Gotcha: Scheduler operates asynchronously, so it's important that any Workflow construction is completed and committed before you call Scheduler.schedule. Essentially, make sure that you call Scheduler.schedule outside of the DB.autocommit block used to create the workflow. See, for example, info.vizierdb.api.AppendModule

Currently, the heavy asynchronous lifting is done by Java's ForkJoinPool and ForkJoinTask (which is subclassed by Scheduler.WorkflowExecution). These iteratively identify the next Cell for execution, and then call Scheduler.processSynchronously, which loads all relevant context, allocates a Result object, and invokes the appropriate Command handler.

---

The last thing in this package is the MutableProject class. This is mainly meant for testing purposes, but kind of acts like a "client" wrapper for Catalog. It's not really complete, but is meant to abstract away some of the immutability of the append-only catalog model.

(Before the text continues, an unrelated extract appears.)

Paper: PMC11523856
Gene lists read by software from the paper's tables and supplementary files (Rummagene). Names were converted to human gene symbols, whatever the organism studied; row order is not kept.

Column: 13567_2024_1403_MOESM4_ESM.xlsx-Sheet1-The_Corresponding_Relationship_Between_Receptors_and_Respiratory_Viruses
Genes (27): ICAM1, DPP4, CX3CR1, ANPEP, ANXA5, EGFR, RTN4R, ITGB5, CD209, F11R, ITGAV, NECTIN4, ITGA5, CXADR, ASGR1, AXL, ITGB3, UVRAG, LDLR, WWP2, ACE2, CDHR3, CD46, TFRC, ITGB1, SLAMF1, IGF1R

src/main/scala/info/vizierdb/api

This package includes all of the handlers referenced in VizierAPI. These adopt the API handler model used by mimir-api. Handlers are expected to implement a handle method that produces a Result. Several flavors of Result exist, each producing different forms of output (e.g, errors, Json data, etc...)

VizierServelet, which is stored with VizierAPI is where most of the action happens. It's a little crufty, but the basic flow is that the handle method is a big ol' routing table stored as a giant match statement. Pre-defined regular expressions (e.g., PROJECT, BRANCH, etc...) govern how the query is routed. At each endpoint, we use the respond nested method to map HTTP verbs to the corresponding response. The respond method exists mainly to allow us to automatically synthesize a response to the OPTIONS verb, which needs to know which HTTP verbs are supported at this endpoint. Responses are generated by either the process or processJson methods. The former simply calls the handle method of the passed Request (along with a standard array of try/catch blocks, etc...), while the latter first tries to decode the input as Json corresponding to an object of the method's type parameter. processJson can optionally add fields to the object (e.g., parsed out of the path).

It's crufty, but it works for now, is compact, and standard enough to be easily readable. One thing that I would like to fix at some point is to make the response constructors lazy. That leads me to:

Gotcha: At present, Requests handed by process are constructed before we decide which HTTP verb handles the request. This can lead to some odd exceptions, for example if one of the calls to .toLong fail.